• [Problem description]: Please transcribe every record below exactly as written.

Records excerpted from a collection
Path2Models BMID000000140563: Vitamin B6 metabolism
Organism: Kineococcus radiotolerans (strain ATCC BAA-149 / DSM 14245 / SRS30216)
20 reactions and 23 genes.
The model assigns no subsystems; reactions are grouped by the KEGG pathway of their KEGG reaction. Arrows are two-way because the pipeline did not curate directions.

1. Pyridoxamine-5'-phosphate:oxygen oxidoreductase (deaminating) (MNXR4532_i), EC 1.4.3.5
   H2O + pyridoxamine 5'-phosphate(1-) + dioxygen ⇌ NH4(+) + pyridoxal 5'-phosphate + hydrogen peroxide  (intracellular)
   Genes: Krad_1798 or Krad_3597 or MetaCyc_GI4N_182_MONOMER or MetaCyc_GI4N_420_MONOMER or MetaCyc_GI4N_426_MONOMER or MetaCyc_GI4N_803_MONOMER or MetaCyc_GI4N_1476_MONOMER or MetaCyc_GI4N_2165_MONOMER or MetaCyc_GI4N_3068_MONOMER or MetaCyc_GI4N_3714_MONOMER or MetaCyc_GI4N_3186_MONOMER

2. Pyridoxamine:oxygen oxidoreductase (deaminating) (MNXR14875_i), EC 1.4.3.5
   H2O + dioxygen + pyridoxaminium(1+) ⇌ NH4(+) + hydrogen peroxide + pyridoxal  (intracellular)
   Genes: Krad_1798 or Krad_3597

3. ATP:pyridoxal 5'-phosphotransferase (MNXR4538_i), EC 2.7.1.35
   H(+) + pyridoxal 5'-phosphate + ADP ⇌ ATP + pyridoxal  (intracellular)
   Genes: Krad_4075

4. Pyridoxine:oxygen oxidoreductase (deaminating) (MNXR4540_i), EC 1.1.3.12, 1.4.3.5
   dioxygen + pyridoxine ⇌ hydrogen peroxide + pyridoxal  (intracellular)
   Genes: Krad_1798 or Krad_3597

5. Pyridoxine:NADP+ 4-oxidoreductase (MNXR6914_i), EC 1.1.1.65
   H(+) + pyridoxal + NADPH ⇌ pyridoxine + NADP(+)  (intracellular)
   Genes: Krad_1798 or Krad_3597

6. ATP:pyridoxine 5'-phosphotransferase (MNXR4539_i), EC 2.7.1.-, 2.7.1.35
   H(+) + pyridoxine 5'-phosphate(2-) + ADP ⇌ ATP + pyridoxine  (intracellular)
   Genes: Krad_4075

7. pyridoxine-5'-phosphate phosphohydrolase (MNXR4141_i), EC 3.1.3.74
   H2O + pyridoxine 5'-phosphate(2-) ⇌ pyridoxine + phosphate  (intracellular)
   Genes: Krad_4075

8. pyridoxal-5'-phosphate phosphohydrolase (MNXR4543_i), EC 3.1.3.74
   pyridoxal + phosphate ⇌ pyridoxal 5'-phosphate + H2O  (intracellular)
   Genes: Krad_4075

9. Pyridoxal 5-phosphate synthase (MNXR60414_i), EC 4.3.3.6
   H(+) + pyridoxal 5'-phosphate + 3 H2O + L-glutamate + phosphate ⇌ D-ribulose 5-phosphate(2-) + L-glutamine zwitterion + D-glyceraldehyde 3-phosphate  (intracellular)
   Genes: Krad_3058 or Krad_3060

10. Pyridoxine 5-phosphate:oxygen oxidoreductase (MNXR4138_i), EC 1.4.3.5
   dioxygen + pyridoxine 5'-phosphate(2-) ⇌ pyridoxal 5'-phosphate + hydrogen peroxide  (intracellular)
   Genes: Krad_1798 or Krad_3597 or MetaCyc_GI4N_3186_MONOMER

11. Pyridoxal:NAD+ 4-oxidoreductase (MNXR6819_i), EC 1.1.1.107
   H(+) + NADH(2-) + 4-pyridoxolactone ⇌ pyridoxal + NAD(+)  (intracellular)
   Genes: MetaCyc_GI4N_3896_MONOMER or MetaCyc_GI4N_2576_MONOMER

12. NAD-dependent threonine 4-phosphate dehydrogenase (MNXR56517_i), EC 1.1.1.262
   2 H(+) + NADH(2-) + (2S)-2-amino-3-oxo-4-(phosphonatooxy)butanoate ⇌ 4-(phosphonooxy)-L-threonine + NAD(+)  (intracellular)
   Genes: Krad_4366 or MetaCyc_GI4N_2401_MONOMER

13. 4-phospho-D-erythronate:NAD+ 2-oxidoreductase (MNXR4160_i), EC 1.1.1.290
   H(+) + NADH(2-) + (R)-3-hydroxy-2-oxo-4-(phosphonatoooxy)butanoate ⇌ 4-O-phosphonato-D-erythronate(3-) + NAD(+)  (intracellular)

14. D-erythrose 4-phosphate:NAD+ oxidoreductase (MNXR1822_i), EC 1.2.1.72
   H2O + D-erythrose 4-phosphate(2-) + NAD(+) ⇌ 2 H(+) + NADH(2-) + 4-O-phosphonato-D-erythronate(3-)  (intracellular)
   Genes: MetaCyc_GI4N_3869_MONOMER

15. O-Phospho-4-hydroxy-L-threonine phospho-lyase (adding water) (MNXR239_i), EC 4.2.3.1
   H2O + 4-(phosphonooxy)-L-threonine ⇌ 4-hydroxy-L-threonine + phosphate  (intracellular)
   Genes: Krad_1253

16. O-Phospho-4-hydroxy-L-threonine:2-oxoglutarate aminotransferase (MNXR32039_i), EC 2.6.1.52
   2-oxoglutarate + 4-(phosphonooxy)-L-threonine ⇌ (R)-3-hydroxy-2-oxo-4-(phosphonatoooxy)butanoate + L-glutamate  (intracellular)
   Genes: Krad_3591 or MetaCyc_GI4N_3192_MONOMER

17. ATP:pyridoxal 5'-phosphotransferase (MNXR4534_i), EC 2.7.1.35
   H(+) + pyridoxamine 5'-phosphate(1-) + ADP ⇌ ATP + pyridoxaminium(1+)  (intracellular)
   Genes: Krad_4075 or MetaCyc_GI4N_2696_MONOMER

18. pyridoxamine-5'-phosphate phosphohydrolase (MNXR3064_i), EC 3.1.3.74
   H2O + pyridoxamine 5'-phosphate(1-) ⇌ pyridoxaminium(1+) + phosphate  (intracellular)
   Genes: Krad_4075

19. pyridoxine 5'-phosphate synthase (MNXR8716_i), EC 2.6.99.2
   H(+) + 2 H2O + pyridoxine 5'-phosphate(2-) + phosphate ⇌ 3-ammonio-2-oxopropyl phosphate(1-) + 1-deoxy-D-xylulose 5-phosphate(2-)  (intracellular)

20. R07406 (MNXR60406_i), EC 1.1.1.262
   2 H(+) + (2S)-2-amino-3-oxo-4-(phosphonatooxy)butanoate ⇌ 3-ammonio-2-oxopropyl phosphate(1-) + CO(2)  (intracellular)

• [Final answer]:
Path2Models BMID000000140563: Vitamin B6 metabolism
Organism: Kineococcus radiotolerans (strain ATCC BAA-149 / DSM 14245 / SRS30216)
20 reactions and 23 genes.
The model assigns no subsystems; reactions are grouped by the KEGG pathway of their KEGG reaction. Arrows are two-way because the pipeline did not curate directions.

1. Pyridoxamine-5'-phosphate:oxygen oxidoreductase (deaminating) (MNXR4532_i), EC 1.4.3.5
   H2O + pyridoxamine 5'-phosphate(1-) + dioxygen ⇌ NH4(+) + pyridoxal 5'-phosphate + hydrogen peroxide  (intracellular)
   Genes: Krad_1798 or Krad_3597 or MetaCyc_GI4N_182_MONOMER or MetaCyc_GI4N_420_MONOMER or MetaCyc_GI4N_426_MONOMER or MetaCyc_GI4N_803_MONOMER or MetaCyc_GI4N_1476_MONOMER or MetaCyc_GI4N_2165_MONOMER or MetaCyc_GI4N_3068_MONOMER or MetaCyc_GI4N_3714_MONOMER or MetaCyc_GI4N_3186_MONOMER

2. Pyridoxamine:oxygen oxidoreductase (deaminating) (MNXR14875_i), EC 1.4.3.5
   H2O + dioxygen + pyridoxaminium(1+) ⇌ NH4(+) + hydrogen peroxide + pyridoxal  (intracellular)
   Genes: Krad_1798 or Krad_3597

3. ATP:pyridoxal 5'-phosphotransferase (MNXR4538_i), EC 2.7.1.35
   H(+) + pyridoxal 5'-phosphate + ADP ⇌ ATP + pyridoxal  (intracellular)
   Genes: Krad_4075

4. Pyridoxine:oxygen oxidoreductase (deaminating) (MNXR4540_i), EC 1.1.3.12, 1.4.3.5
   dioxygen + pyridoxine ⇌ hydrogen peroxide + pyridoxal  (intracellular)
   Genes: Krad_1798 or Krad_3597

5. Pyridoxine:NADP+ 4-oxidoreductase (MNXR6914_i), EC 1.1.1.65
   H(+) + pyridoxal + NADPH ⇌ pyridoxine + NADP(+)  (intracellular)
   Genes: Krad_1798 or Krad_3597

6. ATP:pyridoxine 5'-phosphotransferase (MNXR4539_i), EC 2.7.1.-, 2.7.1.35
   H(+) + pyridoxine 5'-phosphate(2-) + ADP ⇌ ATP + pyridoxine  (intracellular)
   Genes: Krad_4075

7. pyridoxine-5'-phosphate phosphohydrolase (MNXR4141_i), EC 3.1.3.74
   H2O + pyridoxine 5'-phosphate(2-) ⇌ pyridoxine + phosphate  (intracellular)
   Genes: Krad_4075

8. pyridoxal-5'-phosphate phosphohydrolase (MNXR4543_i), EC 3.1.3.74
   pyridoxal + phosphate ⇌ pyridoxal 5'-phosphate + H2O  (intracellular)
   Genes: Krad_4075

9. Pyridoxal 5-phosphate synthase (MNXR60414_i), EC 4.3.3.6
   H(+) + pyridoxal 5'-phosphate + 3 H2O + L-glutamate + phosphate ⇌ D-ribulose 5-phosphate(2-) + L-glutamine zwitterion + D-glyceraldehyde 3-phosphate  (intracellular)
   Genes: Krad_3058 or Krad_3060

10. Pyridoxine 5-phosphate:oxygen oxidoreductase (MNXR4138_i), EC 1.4.3.5
   dioxygen + pyridoxine 5'-phosphate(2-) ⇌ pyridoxal 5'-phosphate + hydrogen peroxide  (intracellular)
   Genes: Krad_1798 or Krad_3597 or MetaCyc_GI4N_3186_MONOMER

11. Pyridoxal:NAD+ 4-oxidoreductase (MNXR6819_i), EC 1.1.1.107
   H(+) + NADH(2-) + 4-pyridoxolactone ⇌ pyridoxal + NAD(+)  (intracellular)
   Genes: MetaCyc_GI4N_3896_MONOMER or MetaCyc_GI4N_2576_MONOMER

12. NAD-dependent threonine 4-phosphate dehydrogenase (MNXR56517_i), EC 1.1.1.262
   2 H(+) + NADH(2-) + (2S)-2-amino-3-oxo-4-(phosphonatooxy)butanoate ⇌ 4-(phosphonooxy)-L-threonine + NAD(+)  (intracellular)
   Genes: Krad_4366 or MetaCyc_GI4N_2401_MONOMER

13. 4-phospho-D-erythronate:NAD+ 2-oxidoreductase (MNXR4160_i), EC 1.1.1.290
   H(+) + NADH(2-) + (R)-3-hydroxy-2-oxo-4-(phosphonatoooxy)butanoate ⇌ 4-O-phosphonato-D-erythronate(3-) + NAD(+)  (intracellular)

14. D-erythrose 4-phosphate:NAD+ oxidoreductase (MNXR1822_i), EC 1.2.1.72
   H2O + D-erythrose 4-phosphate(2-) + NAD(+) ⇌ 2 H(+) + NADH(2-) + 4-O-phosphonato-D-erythronate(3-)  (intracellular)
   Genes: MetaCyc_GI4N_3869_MONOMER

15. O-Phospho-4-hydroxy-L-threonine phospho-lyase (adding water) (MNXR239_i), EC 4.2.3.1
   H2O + 4-(phosphonooxy)-L-threonine ⇌ 4-hydroxy-L-threonine + phosphate  (intracellular)
   Genes: Krad_1253

16. O-Phospho-4-hydroxy-L-threonine:2-oxoglutarate aminotransferase (MNXR32039_i), EC 2.6.1.52
   2-oxoglutarate + 4-(phosphonooxy)-L-threonine ⇌ (R)-3-hydroxy-2-oxo-4-(phosphonatoooxy)butanoate + L-glutamate  (intracellular)
   Genes: Krad_3591 or MetaCyc_GI4N_3192_MONOMER

17. ATP:pyridoxal 5'-phosphotransferase (MNXR4534_i), EC 2.7.1.35
   H(+) + pyridoxamine 5'-phosphate(1-) + ADP ⇌ ATP + pyridoxaminium(1+)  (intracellular)
   Genes: Krad_4075 or MetaCyc_GI4N_2696_MONOMER

18. pyridoxamine-5'-phosphate phosphohydrolase (MNXR3064_i), EC 3.1.3.74
   H2O + pyridoxamine 5'-phosphate(1-) ⇌ pyridoxaminium(1+) + phosphate  (intracellular)
   Genes: Krad_4075

19. pyridoxine 5'-phosphate synthase (MNXR8716_i), EC 2.6.99.2
   H(+) + 2 H2O + pyridoxine 5'-phosphate(2-) + phosphate ⇌ 3-ammonio-2-oxopropyl phosphate(1-) + 1-deoxy-D-xylulose 5-phosphate(2-)  (intracellular)

20. R07406 (MNXR60406_i), EC 1.1.1.262
   2 H(+) + (2S)-2-amino-3-oxo-4-(phosphonatooxy)butanoate ⇌ 3-ammonio-2-oxopropyl phosphate(1-) + CO(2)  (intracellular)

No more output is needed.